▽

Histidine metabolism in an organism or community that the file does not name
Subsystem of gapfilled_cpd15533_c0 (C-CoMP-STC/GEM-mit1002), a genome-scale metabolic model of an organism or community that the file does not name. It holds 18 reactions and 14 genes.
The model file names no subsystems; reactions are grouped by the subsystem or pathway that their identifiers have in BiGG, VMH, KEGG or MetaCyc.

1. 5-Amino-2-oxopentanoate:2-oxoglutarate aminotransferase (rxn02320_c0), EC 2.6.1.9
   2-Oxoglutarate + L-histidinol-phosphate ⇌ L-Glutamate + imidazole acetol-phosphate  (cytosol)
   Genes: 2548

2. N-Formimino-L-glutamate formiminohydrolase (rxn01639_c0), EC 3.5.3.8
   L-Glutamate + Formamide → H2O + N-Formimino-L-glutamate  (cytosol)
   Genes: 878

3. N-Formimino-L-glutamate iminohydrolase (rxn01640_c0), EC 3.5.3.13
   H2O + N-Formimino-L-glutamate ⇌ NH3 + N-Formyl-L-glutamate  (cytosol)

4. N-Formyl-L-glutamate amidohydrolase (rxn00375_c0), EC 3.5.1.68
   H2O + N-Formyl-L-glutamate ⇌ L-Glutamate + Formate  (cytosol)

5. 5-Formiminotetrahydrofolate:L-glutamate N-formiminotransferase (rxn01641_c0), EC 2.1.2.5
   L-Glutamate + 5-Formiminotetrahydrofolate ⇌ Tetrahydrofolate + N-Formimino-L-glutamate  (cytosol)

6. 1-(5-phospho-D-ribosyl)-ATP:diphosphate phospho-alpha-D-ribosyl-transferase (rxn00789_c0), EC 2.4.2.17
   ATP + PRPP → PPi + H+ + Phosphoribosyl-ATP  (cytosol)
   Genes: 2546

7. Phosphoribosyl-ATP pyrophosphohydrolase (rxn02834_c0), EC 3.6.1.31
   H2O + Phosphoribosyl-ATP → PPi + 2 H+ + Phosphoribosyl-AMP  (cytosol)
   Genes: 2553

8. 1-(5-phospho-D-ribosyl)-AMP 1,6-hydrolase (rxn02835_c0), EC 3.5.4.19
   H2O + Phosphoribosyl-AMP ⇌ phosphoribosylformiminoaicar-phosphate  (cytosol)
   Genes: 2553

9. N-(5'-Phospho-D-ribosylformimino)-5-amino-1- (5''-phospho-D-ribosyl)-4-imidazolecarboxamide ketol-isomerase (rxn03175_c0), EC 5.3.1.16
   H+ + phosphoribosylformiminoaicar-phosphate ⇌ phosphoribulosylformimino-AICAR-phosphate  (cytosol)
   Genes: 2551

10. Imidazole-glycerol-3-phosphate synthase (rxn03135_c0), EC 2.4.2.-, 4.1.3.-, 4.3.2.10
   L-Glutamine + phosphoribulosylformimino-AICAR-phosphate → L-Glutamate + 2 H+ + D-erythro-imidazol-glycerol-phosphate + AICAR  (cytosol)
   Genes: 2550 or 2552

11. D-erythro-1-(Imidazol-4-yl)glycerol 3-phosphate hydro-lyase (rxn02473_c0), EC 4.2.1.19
   D-erythro-imidazol-glycerol-phosphate → H2O + imidazole acetol-phosphate  (cytosol)
   Genes: 2549

12. L-Histidinol-phosphate phosphohydrolase (rxn02160_c0), EC 3.1.3.15
   H2O + L-histidinol-phosphate → Phosphate + L-Histidinol  (cytosol)
   Genes: 2549

13. L-Histidinol:NAD+ oxidoreductase (rxn02159_c0), EC 1.1.1.23
   NAD + L-Histidinol ⇌ NADH + H+ + L-Histidinal  (cytosol)
   Genes: 2547

14. L-Histidinal:NAD+ oxidoreductase (rxn00863_c0), EC 1.1.1.23
   H2O + NAD + L-Histidinal → NADH + 2 H+ + L-Histidine  (cytosol)
   Genes: 2547

15. L-histidine ammonia-lyase (urocanate-forming) (rxn00867_c0), EC 4.3.1.3
   L-Histidine → NH3 + Urocanate  (cytosol)
   Genes: 882

16. 4,5-Dihydro-4-oxo-5-imidazolepropanoate hydro-lyase (rxn02085_c0), EC 4.2.1.49
   H+ + 4-Imidazolone-5-propanoate ⇌ H2O + Urocanate  (cytosol)
   Genes: 881

17. 4-imidazolone-5-propanoate amidohydrolase (rxn01642_c0), EC 3.5.2.7
   H2O + H+ + 4-Imidazolone-5-propanoate → N-Formimino-L-glutamate  (cytosol)
   Genes: 879

18. Imidazole acetaldehyde:NAD+ oxidoreductase (rxn02853_c0), EC 1.2.1.3
   H2O + NAD + Imidazole acetaldehyde → NADH + 2 H+ + 4-Imidazoleacetate  (cytosol)
   Genes: 517 or 3212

△

State the number of lines in the preceding entries that include the word "erythro". Provide nothing else.

▶ _RESPONSE TO THIS EXERCISE_
3